The passenger crossing himself was also reading the safety leaflet, as per the instructions on the video. If anything, that was even more bizarre than the apparent desire for divine intervention. Upon take off, he ordered two (admittedly small, but still a containing a couple of glasses) bottles of wine. After that, negotiating the arm rest on his seat proved to be a more pressing problem than the need to pray.

Once in Toronto, I dubiously walked over to the baggage reclaim... to see my suitcase happily travelling round (at least, I would have enjoyed riding that belt). I'm not sure if there is any other airport in the world I could have connected through where that would have been possible.
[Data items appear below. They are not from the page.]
GCA_001636415_00341, GCA_001636415_00342, GCA_001636415_00343, GCA_001636415_00913, GCA_001636415_01190, GCA_001636415_01191, GCA_001636415_01192, GCA_001636415_02389, GCA_001636415_02390, GCA_001636415_02670, GCA_001636415_02741, GCA_001636415_03291, GCA_001636415_03440, GCA_001636415_03476, GCA_001636415_03477, GCA_001636415_05134, GCA_001636415_05135 -> Mostly uncharacterized, incl. ApbE family, and DoxX-like family
GCA_001636415_00341, GCA_001636415_00342, GCA_001636415_00343, GCA_001636415_00913, GCA_001636415_02389, GCA_001636415_02390, GCA_001636415_03440 -> Mixed, incl. ApbE family, and Fusaric acid resistance protein-like
GCA_001636415_01190, GCA_001636415_01191, GCA_001636415_01192, GCA_001636415_02741, GCA_001636415_03476, GCA_001636415_03477 -> Mixed, incl. DoxX-like family, and Ferrous iron binding
GCA_001636415_03651, GCA_001636415_03652, GCA_001636415_03653, GCA_001636415_03654, GCA_001636415_03655 -> Mixed, incl. ApbE family, and Copper amine oxidase N-terminal domain
GCA_001636415_01100, GCA_001636415_01436, GCA_001636415_01437, GCA_001636415_02368, GCA_001636415_02369 -> Dioxin degradation
GCA_001636415_03705, GCA_001636415_03706, GCA_001636415_03707, GCA_001636415_03708, GCA_001636415_03709, GCA_001636415_03710 -> Mixed, incl. Polysaccharide catabolic process, and Acetyltransferase (GNAT) domain
GCA_001636415_01185, GCA_001636415_01186, GCA_001636415_01187, GCA_001636415_01188, GCA_001636415_05033 -> Mixed, incl. Adenosine to inosine editing, and Putative RNA-binding Domain in PseudoUridine synthase and Archaeosine transglycosylase
GCA_001636415_00141, GCA_001636415_00142, GCA_001636415_00143, GCA_001636415_01067, GCA_001636415_01069, GCA_001636415_01070, GCA_001636415_01115, GCA_001636415_01391, GCA_001636415_01392, GCA_001636415_01393, GCA_001636415_02247, GCA_001636415_02248, GCA_001636415_02249, GCA_001636415_02250, GCA_001636415_02726, GCA_001636415_02728, GCA_001636415_02729, GCA_001636415_02730, GCA_001636415_02731, GCA_001636415_02921, GCA_001636415_02923, GCA_001636415_03278, GCA_001636415_03371, GCA_001636415_03372, GCA_001636415_03373, GCA_001636415_03374, GCA_001636415_03496, GCA_001636415_03497, GCA_001636415_03498, GCA_001636415_03499, GCA_001636415_03500, GCA_001636415_03772, GCA_001636415_03773, GCA_001636415_03774, GCA_001636415_03776, GCA_001636415_04978 -> Mixed, incl. N-acyltransferase activity, and Aminotransferase class I and II
GCA_001636415_00141, GCA_001636415_00142, GCA_001636415_00143, GCA_001636415_01069, GCA_001636415_01070, GCA_001636415_02247, GCA_001636415_02248, GCA_001636415_02249, GCA_001636415_02250, GCA_001636415_02726, GCA_001636415_02728, GCA_001636415_02729, GCA_001636415_02730, GCA_001636415_02731, GCA_001636415_02921, GCA_001636415_02923, GCA_001636415_03772, GCA_001636415_03773, GCA_001636415_03774, GCA_001636415_03776 -> Mixed, incl. N-acyltransferase activity, and Putative FMN-binding domain
GCA_001636415_01069, GCA_001636415_01070, GCA_001636415_02247, GCA_001636415_02248, GCA_001636415_02249, GCA_001636415_02250, GCA_001636415_02921, GCA_001636415_02923, GCA_001636415_03772, GCA_001636415_03773, GCA_001636415_03774, GCA_001636415_03776 -> Mixed, incl. Putative FMN-binding domain, and CrcB-like protein, Camphor Resistance (CrcB)
Organism: Aquilegia oxysepala
Source: MapMan bin assignment (PLAZA 5.0)

Biosynthesis (6):
Aqoxy1G01359, Aqoxy1G01423, Aqoxy3G00555, Aqoxy3G03474, Aqoxy3G03755, Aqoxy5G00942

Modification and degradation (29):
Aqoxy1G00043, Aqoxy1G00969, Aqoxy1G02409, Aqoxy1G04288, Aqoxy1G04289, Aqoxy2G02784, Aqoxy2G03289, Aqoxy2G03894, Aqoxy3G01531, Aqoxy3G03357, Aqoxy4G00713_Aqoxy4G00714, Aqoxy4G00785, Aqoxy4G01810, Aqoxy5G00517, Aqoxy5G00881, Aqoxy5G01521, Aqoxy5G02287, Aqoxy5G03715, Aqoxy6G00261, Aqoxy6G00469, Aqoxy6G01223, Aqoxy6G02178, Aqoxy6G02339, Aqoxy7G01005, Aqoxy7G01218,
Aqoxy7G02064, Aqoxy7G03114, Aqoxy7G04010, Aqoxy7G04048

MapMan bin: Cell wall organisation > pectin > rhamnogalacturonan I
Identifier: 21.3.2
Parent terms: is a Cell wall organisation > pectin
Child terms with annotated genes: Cell wall organisation > pectin > rhamnogalacturonan I > biosynthesis (6); Cell wall organisation > pectin > rhamnogalacturonan I > modification and degradation (29)
## Genes
124672372: probable polyribonucleotide nucleotidyltransferase 1, chloroplastic [K00962; EC 2.7.7.8]
124681618: probable polyribonucleotide nucleotidyltransferase 1, chloroplastic [K00962; EC 2.7.7.8]
124689325: cyclin-dependent kinase A-2-like [K02206; EC 2.7.11.22]
124688723: DNA replication licensing factor MCM5 [K02209; EC 5.6.2.3]
124657851: DNA replication licensing factor MCM7 [K02210; EC 5.6.2.3]
124658191: DNA replication licensing factor MCM7 [K02210; EC 5.6.2.3]
124666175: DNA replication licensing factor MCM4 [K02212; EC 5.6.2.3]
124652713: DNA polymerase delta catalytic subunit-like [K02327; EC 2.7.7.7]
124674025: LOW QUALITY PROTEIN: DNA polymerase delta catalytic subunit-like [K02327; EC 2.7.7.7]
124681253: DNA polymerase delta catalytic subunit-like [K02327; EC 2.7.7.7]
124695123: DNA polymerase delta small subunit-like [K02328]
124695129: DNA polymerase delta small subunit [K02328]
124670568: DNA polymerase I A, chloroplastic-like [K02335; EC 2.7.7.7]
124688192: DNA polymerase I A, chloroplastic-like [K02335; EC 2.7.7.7]
124688759: DNA polymerase I A, chloroplastic-like isoform X1 [K02335; EC 2.7.7.7]
124698763: DNA replication licensing factor MCM2 [K02540; EC 5.6.2.3]
124647913: DNA replication licensing factor MCM6 [K02542; EC 5.6.2.3]
124704597: uncharacterized protein LOC124704597 [K02830; EC 3.1.11.2]
124666582: single-stranded DNA-binding protein, mitochondrial [K03111]
124653636: DNA topoisomerase 3-beta isoform X1 [K03165; EC 5.6.2.1]
124695895: DNA topoisomerase 3-alpha [K03165; EC 5.6.2.1]
124661695: nucleolin 2-like isoform X1 [K03504]
124664942: nucleolin 2-like [K03504]
124655200: DNA polymerase delta subunit 4 [K03505]
124682954: uncharacterized protein LOC124682954 [K03505]
124682955: uncharacterized protein LOC124682955 [K03505]
124684715: uncharacterized protein LOC124684715 [K03505]
124665112: DNA repair protein recA homolog 3, mitochondrial [K03553]
124699447: DNA repair protein recA homolog 1, chloroplastic [K03553]
124673006: ATP-dependent DNA helicase RecQ-like [K03654; EC 5.6.2.4]
124679336: ATP-dependent DNA helicase RecQ-like [K03654; EC 5.6.2.4]
124692978: ATP-dependent DNA helicase homolog RECG, chloroplastic [K03655; EC 5.6.2.4]
124648316: uncharacterized protein LOC124648316 [K04482]
124658036: LOW QUALITY PROTEIN: DNA repair protein RAD51 homolog B-like [K04482]
124698947: DNA repair protein RAD51 homolog A [K04482]
124660853: serine/threonine-protein kinase ATM isoform X1 [K04728; EC 2.7.11.1]
124662481: LOW QUALITY PROTEIN: serine/threonine-protein kinase ATR-like [K06640; EC 2.7.11.1]
124665165: LOW QUALITY PROTEIN: serine/threonine-protein kinase ATR-like [K06640; EC 2.7.11.1]
124653493: cell cycle checkpoint protein RAD17-like isoform X1 [K06662]
124697360: cell cycle checkpoint protein RAD17-like [K06662]
124646875: replication protein A 70 kDa DNA-binding subunit C-like [K07466]
124646880: replication protein A 70 kDa DNA-binding subunit C-like [K07466]
124647196: replication protein A 70 kDa DNA-binding subunit C-like [K07466]
124649860: replication protein A 70 kDa DNA-binding subunit C-like [K07466]
124650414: replication protein A 70 kDa DNA-binding subunit C-like [K07466]
124693282: replication protein A 70 kDa DNA-binding subunit A-like [K07466]
124693354: replication protein A 70 kDa DNA-binding subunit A-like [K07466]
124696897: replication protein A 70 kDa DNA-binding subunit B-like [K07466]
124708680: replication protein A 70 kDa DNA-binding subunit C-like [K07466]
124663369: DNA mismatch repair protein MLH1-like isoform X1 [K08734]
124653363: DNA mismatch repair protein MSH6 [K08737]
124657692: DNA mismatch repair protein MSH7-like [K08737]
124664799: DNA mismatch repair protein MSH7-like [K08737]
124661677: protein BREAST CANCER SUSCEPTIBILITY 2 homolog A-like isoform X1 [K08775]
124665383: protein BREAST CANCER SUSCEPTIBILITY 2 homolog B-like isoform X1 [K08775]
124661552: crossover junction endonuclease MUS81-like isoform X1 [K08991; EC 3.1.22.-]
124661558: crossover junction endonuclease MUS81-like [K08991; EC 3.1.22.-]
124662344: crossover junction endonuclease MUS81-like [K08991; EC 3.1.22.-]
124667704: crossover junction endonuclease MUS81-like isoform X1 [K08991; EC 3.1.22.-]
124653186: ubiquitin-conjugating enzyme E2 36-like isoform X1 [K10580; EC 2.3.2.23]
124653769: ubiquitin-conjugating enzyme E2 35-like [K10580; EC 2.3.2.23]
124660751: ubiquitin-conjugating enzyme E2 36 [K10580; EC 2.3.2.23]
124665192: ubiquitin-conjugating enzyme E2 36 [K10580; EC 2.3.2.23]
124707143: ubiquitin-conjugating enzyme E2 36-like isoform X1 [K10580; EC 2.3.2.23]
124648743: uncharacterized protein LOC124648743 [K10683]
124648744: BRCA1-associated RING domain protein 1-like [K10683]
124649943: protein BREAST CANCER SUSCEPTIBILITY 1 homolog [K10683]
124660119: BRCA1-associated RING domain protein 1-like [K10683]
124661986: protein BREAST CANCER SUSCEPTIBILITY 1 homolog [K10683]
124662286: BRCA1-associated RING domain protein 1-like [K10683]
124664595: protein BREAST CANCER SUSCEPTIBILITY 1 homolog [K10683]
124671586: BRCA1-associated RING domain protein 1-like [K10683]
124678714: BRCA1-associated RING domain protein 1-like [K10683]
124652270: ubiquitin-conjugating enzyme E2 variant 1C-like [K10704]
124652762: ubiquitin-conjugating enzyme E2 variant 1C [K10704]
124653110: ubiquitin-conjugating enzyme E2 variant 1C-like [K10704]
124660978: ubiquitin-conjugating enzyme E2 variant 1C-like [K10704]
124666895: ubiquitin-conjugating enzyme E2 variant 1C-like [K10704]
124653644: DNA topoisomerase 2-binding protein 1-A isoform X1 [K10728]
124673187: uncharacterized protein LOC124673187 [K10728]
124673212: BRCT domain-containing protein At4g02110-like [K10728]
124689285: BRCT domain-containing protein At4g02110-like [K10728]
124689674: LOW QUALITY PROTEIN: BRCT domain-containing protein At4g02110-like [K10728]
124671822: LOW QUALITY PROTEIN: ATP-dependent DNA helicase Q-like 5 [K10730; EC 5.6.2.4]
124657570: replication protein A 32 kDa subunit A-like [K10739]
124669155: replication protein A 32 kDa subunit A-like [K10739]
124679433: replication protein A 32 kDa subunit A-like [K10739]
124681234: replication protein A 32 kDa subunit B-like [K10739]
124687601: replication protein A 32 kDa subunit B-like [K10739]
124687605: replication protein A 32 kDa subunit B-like [K10739]
124692553: replication protein A 32 kDa subunit B-like [K10739]
124692554: replication protein A 32 kDa subunit B-like [K10739]
124665259: replication protein A 14 kDa subunit-like [K10740]
124667390: replication protein A 14 kDa subunit-like [K10740]
124681242: replication protein A 14 kDa subunit-like [K10740]
124671426: DNA replication ATP-dependent helicase/nuclease Dna2 [K10742; EC 5.6.2.3, 3.1.-.-]
124659409: exonuclease 1 [K10746; EC 3.1.-.-]
124683378: exonuclease 1 [K10746; EC 3.1.-.-]
124681220: DNA ligase 1 [K10747; EC 6.5.1.1, 6.5.1.6, 6.5.1.7]
124654372: double-strand break repair protein MRE11-like [K10865]
124675308: double-strand break repair protein MRE11 [K10865]
124692275: DNA repair protein RAD50 [K10866; EC 3.6.-.-]
124708351: nijmegen breakage syndrome 1 protein [K10867]
124650653: DNA repair protein RAD51 homolog 2-like [K10869]
124681965: DNA repair protein RAD51 homolog 2-like [K10869]
124665639: DNA repair protein RAD51 homolog 3-like [K10870]
124665944: DNA repair protein RAD51 homolog 3-like isoform X1 [K10870]
124675246: LOW QUALITY PROTEIN: DNA repair protein RAD51 homolog 4 [K10871]
124663504: SNF2 domain-containing protein CLASSY 3-like [K10875; EC 5.6.2.-]
124663530: LOW QUALITY PROTEIN: SNF2 domain-containing protein CLASSY 3-like [K10875; EC 5.6.2.-]
124672341: protein CHROMATIN REMODELING 35-like [K10875; EC 5.6.2.-]
124672465: protein CHROMATIN REMODELING 35-like [K10875; EC 5.6.2.-]
124673202: SNF2 domain-containing protein CLASSY 1-like [K10875; EC 5.6.2.-]
124688509: DNA repair and recombination protein RAD54 [K10875; EC 5.6.2.-]
124691031: protein CHROMATIN REMODELING 35-like [K10875; EC 5.6.2.-]
124693452: protein CHROMATIN REMODELING 35-like [K10875; EC 5.6.2.-]
124701523: protein CHROMATIN REMODELING 35-like [K10875; EC 5.6.2.-]
124705318: SNF2 domain-containing protein CLASSY 4-like [K10875; EC 5.6.2.-]
124706670: SNF2 domain-containing protein CLASSY 4-like [K10875; EC 5.6.2.-]
124662737: DNA repair protein XRCC2 homolog [K10879]
124662741: DNA repair protein XRCC2 homolog [K10879]
124688438: DNA repair protein XRCC3 homolog [K10880]
124689108: DNA repair protein XRCC3 homolog [K10880]
124666215: protein DELETION OF SUV3 SUPPRESSOR 1(I)-like [K10881]
124667904: protein DELETION OF SUV3 SUPPRESSOR 1(I)-like [K10881]
124671231: crossover junction endonuclease EME1-like [K10882; EC 3.1.22.-]
124676048: crossover junction endonuclease EME1 [K10882; EC 3.1.22.-]
124696467: DEAD-box ATP-dependent RNA helicase FANCM-like [K10896]
124696694: DEAD-box ATP-dependent RNA helicase FANCM-like [K10896]
124646553: ATP-dependent DNA helicase Q-like SIM [K10900; EC 5.6.2.4]
124708098: ATP-dependent DNA helicase Q-like SIM [K10900; EC 5.6.2.4]
124674394: ATP-dependent DNA helicase Q-like 4A isoform X1 [K10901; EC 5.6.2.4]
124676924: ATP-dependent DNA helicase Q-like 4A [K10901; EC 5.6.2.4]
124693347: ATP-dependent DNA helicase Q-like 3 isoform X1 [K10901; EC 5.6.2.4]
124679133: checkpoint protein hus1 [K10903]
124672164: LOW QUALITY PROTEIN: recQ-mediated genome instability protein 1 [K10990]
124680873: cell cycle checkpoint control protein RAD9A [K10994; EC 3.1.11.2]
124646858: histone H2A.2.2-like [K11251]
124697933: histone H2A-like [K11251]
124707624: probable histone H2A.4 [K11251]
124708124: histone H2A.2.2 [K11251]
124651276: histone H1-like [K11275]
124700847: histone H1-like [K11275]
124707208: lys-63-specific deubiquitinase BRCC36-like [K11864; EC 3.4.19.-]
124696969: BRISC and BRCA1-A complex member 2 isoform X1 [K12173]
124688581: structure-specific endonuclease subunit SLX1-like [K15078; EC 3.6.1.-]
124690849: uncharacterized protein LOC124690849 [K15078; EC 3.6.1.-]
124703214: structure-specific endonuclease subunit slx1 [K15078; EC 3.6.1.-]
124652736: flap endonuclease GEN-like 1 [K15338; EC 3.1.-.-]
124654190: flap endonuclease GEN-like 1 [K15338; EC 3.1.-.-]
124656096: single-strand DNA endonuclease 1-like [K15338; EC 3.1.-.-]
124683430: single-strand DNA endonuclease 1-like [K15338; EC 3.1.-.-]
124653429: Fanconi anemia group J protein homolog [K15362; EC 5.6.2.3]
124657509: Fanconi anemia group J protein homolog [K15362; EC 5.6.2.3]
124700020: uncharacterized protein LOC124700020 [K15365]
124700108: uncharacterized protein LOC124700108 isoform X1 [K15365]
124669401: uncharacterized protein LOC124669401 [K20776]
124703345: uncharacterized protein LOC124703345 [K20776]
124649589: E3 SUMO-protein ligase MMS21 [K22756; EC 2.3.2.-]
124706294: ATPase family AAA domain-containing protein FIGL1 [K22766; EC 5.6.2.-]
124702170: structural maintenance of chromosomes protein 5 [K22803]
124652145: structural maintenance of chromosomes protein 6B-like [K22804]
124652227: structural maintenance of chromosomes protein 6B-like [K22804]
124655075: non-structural maintenance of chromosomes element 1 homolog [K22817; EC 2.3.2.27]
124658067: non-structural maintenance of chromosomes element 1 homolog [K22817; EC 2.3.2.27]
124660275: non-structural maintenance of chromosomes element 4 homolog A-like [K22825]
124660638: non-structural maintenance of chromosomes element 4 homolog A-like [K22825]
124686702: non-structural maintenance of chromosomes element 4 homolog A-like [K22825]
124686777: non-structural maintenance of chromosomes element 4 homolog A-like [K22825]
124670299: zinc finger SWIM domain-containing protein 7-like [K25770]
124672753: zinc finger SWIM domain-containing protein 7-like [K25770]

This only left one final hurdle.

Canadian border guard: Wait, you were here two weeks ago?!
pergamond: ([Blackadder] You cannot be serious.)

After one week in Canada I returned to Japan. For two weeks. Then on Thursday, I go back to Canada.

Confused? Let me explain:

This brief interlude from my collaborative work trip in North America was to allow me to interview for a job identical to the one I already had, be offered the position, formally start and then order a computer before this was prevented by floods in Thailand.

There. Isn't that clearer? No? Well, I will elaborate but I warn you now, it's not going to help.

Our story (although I defy Disney to create something more fantastical) opens with our young heroine (totally me. It is my blog, after all) assuming the role of "specially appointed assistant professor". The "special" part here means that my salary came from the Japanese Government, not Hokkaido University, who have a scheme to support women in senior roles for three years. After that time, it was understood that I would be moved onto the university's normal tenure track (leading to a permanent position) for faculty members.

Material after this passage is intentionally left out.